HMR_5702 | asparagine [cytosol] + Na+ [extracellular] + tyrosine [extracellular] => asparagine [extracellular] + Na+ [cytosol] + tyrosine [cytosol] | several | - | SLC7A6 | 14770309, 14770310
HMR_5760 | asparagine [extracellular] + cysteine [cytosol] + Na+ [extracellular] => asparagine [cytosol] + cysteine [extracellular] + Na+ [cytosol] | several | - | SLC7A6 or SLC1A5 | 14770309, 14770310
HMR_5717 | asparagine [cytosol] + cysteine [extracellular] + Na+ [extracellular] => asparagine [extracellular] + cysteine [cytosol] + Na+ [cytosol] | several | - | SLC7A6 or SLC1A5 or SLC1A4 | 14770309, 14770310
HMR_5761 | asparagine [extracellular] + leucine [cytosol] + Na+ [extracellular] => asparagine [cytosol] + leucine [extracellular] + Na+ [cytosol] | several | - | SLC7A6 | 14770309, 14770310
HMR_5732 | asparagine [cytosol] + leucine [extracellular] + Na+ [extracellular] => asparagine [extracellular] + leucine [cytosol] + Na+ [cytosol] | several | - | SLC7A6 | 14770309, 14770310
HMR_5762 | asparagine [extracellular] + Na+ [extracellular] + proline [cytosol] => asparagine [cytosol] + Na+ [cytosol] + proline [extracellular] | several | - | SLC7A6 | 14770309, 14770310
HMR_5747 | asparagine [cytosol] + Na+ [extracellular] + proline [extracellular] => asparagine [extracellular] + Na+ [cytosol] + proline [cytosol] | several | - | SLC7A6 | 14770309, 14770310
HMR_5763 | asparagine [extracellular] + Na+ [extracellular] + valine [cytosol] => asparagine [cytosol] + Na+ [cytosol] + valine [extracellular] | several | - | SLC7A6 | 14770309, 14770310
HMR_5778 | asparagine [cytosol] + Na+ [extracellular] + valine [extracellular] => asparagine [extracellular] + Na+ [cytosol] + valine [cytosol] | several | - | SLC7A6 | 14770309, 14770310
HMR_5764 | asparagine [extracellular] + Na+ [extracellular] + threonine [cytosol] => asparagine [cytosol] + Na+ [cytosol] + threonine [extracellular] | several | - | SLC7A6 or SLC1A5 | 14770309, 14770310
HMR_5793 | asparagine [cytosol] + Na+ [extracellular] + threonine [extracellular] => asparagine [extracellular] + Na+ [cytosol] + threonine [cytosol] | several | - | SLC7A6 or SLC1A5 | 14770309, 14770310
HMR_5765 | asparagine [extracellular] + homoserine [cytosol] + Na+ [extracellular] => asparagine [cytosol] + homoserine [extracellular] + Na+ [cytosol] | several | - | SLC7A6 | 14770309, 14770310
HMR_5808 | asparagine [cytosol] + homoserine [extracellular] + Na+ [extracellular] => asparagine [extracellular] + homoserine [cytosol] + Na+ [cytosol] | several | - | SLC7A6 | 14770309, 14770310
HMR_5766 | asparagine [extracellular] + isoleucine [cytosol] + Na+ [extracellular] => asparagine [cytosol] + isoleucine [extracellular] + Na+ [cytosol] | several | - | SLC7A6 | 14770309, 14770310
HMR_5823 | asparagine [cytosol] + isoleucine [extracellular] + Na+ [extracellular] => asparagine [extracellular] + isoleucine [cytosol] + Na+ [cytosol] | several | - | SLC7A6 | 14770309, 14770310
HMR_5882 | asparagine [extracellular] + lysine [cytosol] + Na+ [extracellular] => asparagine [cytosol] + lysine [extracellular] + Na+ [cytosol] | several | - | SLC7A6 | 14770309, 14770310
HMR_5579 | lysine [cytosol] + ornithine [extracellular] <=> lysine [extracellular] + ornithine [cytosol] | several | - | SLC7A6 or SLC7A5 | 14770309, 14770310
HMR_5580 | histidine [cytosol] + lysine [extracellular] <=> histidine [extracellular] + lysine [cytosol] | several | - | SLC7A6 or SLC7A5 | 14770309, 14770310
HMR_5070 | histidine [cytosol] <=> histidine [extracellular] | several | - | SLC7A5 or SLC36A1 or SLC7A1 or SLC43A2 | 14770310, 11004451, 15465786, 16082501, 17466261, 7718542, 10049700, 10072483, 10391915, 10574970, 11311135, 11389679, 11557028, 11564694, 11742812, 11827462, 12117417, 12824232, 14574404, 7690540, 9751058, 9759917, 12883891, 16288981, 1904693, 4424190, 6432599, 9868191
HMR_5333 | histidine [extracellular] + Na+ [extracellular] => histidine [cytosol] + Na+ [cytosol] | several | - | SLC38A2 or SLC6A14 | 10823827, 12845534
HMR_5585 | histidine [cytosol] + ornithine [extracellular] <=> histidine [extracellular] + ornithine [cytosol] | several | - | SLC7A6 or SLC7A5 | 14770309, 14770310
HMR_5586 | citrulline [cytosol] + histidine [extracellular] <=> citrulline [extracellular] + histidine [cytosol] | several | - | SLC7A6 or SLC7A5 | 14770309, 14770310
HMR_5581 | citrulline [cytosol] + lysine [extracellular] <=> citrulline [extracellular] + lysine [cytosol] | several | - | SLC7A6 or SLC7A5 | 14770309, 14770310
HMR_5827 | glycine [extracellular] + lysine [cytosol] + Na+ [extracellular] => glycine [cytosol] + lysine [extracellular] + Na+ [cytosol] | several | - | SLC7A6 | 14770309, 14770310
HMR_5460 | glycine [cytosol] + serine [extracellular] <=> glycine [extracellular] + serine [cytosol] | several | - | SLC7A5 or SLC3A2 | 14770309, 14770310
HMR_5076 | glycine [extracellular] => glycine [cytosol] | several | - | SLC7A5 or SLC36A1 or SLC7A1 or SLC43A2 | 12930836, 16288981, 911815, 10049700, 10574970, 11389679, 11557028, 11564694, 12824232, 14574404
HMR_5461 | glycine [cytosol] + methionine [extracellular] <=> glycine [extracellular] + methionine [cytosol] | several | - | SLC7A5 | 14770309, 14770310
HMR_5320 | glycine [extracellular] + Na+ [extracellular] => glycine [cytosol] + Na+ [cytosol] | several | - | SLC38A1 or SLC38A2 or SLC6A14 | 12845534, 10823827, 11452978, 15632147
HMR_5462 | glycine [cytosol] + tryptophan [extracellular] <=> glycine [extracellular] + tryptophan [cytosol] | several | - | SLC7A5 | 14770309, 14770310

- - - -

• [What to produce]: Return every line of the listing above where "citrulline" appears.

• [Answer box]:
HMR_5586 | citrulline [cytosol] + histidine [extracellular] <=> citrulline [extracellular] + histidine [cytosol] | several | - | SLC7A6 or SLC7A5 | 14770309, 14770310
HMR_5581 | citrulline [cytosol] + lysine [extracellular] <=> citrulline [extracellular] + lysine [cytosol] | several | - | SLC7A6 or SLC7A5 | 14770309, 14770310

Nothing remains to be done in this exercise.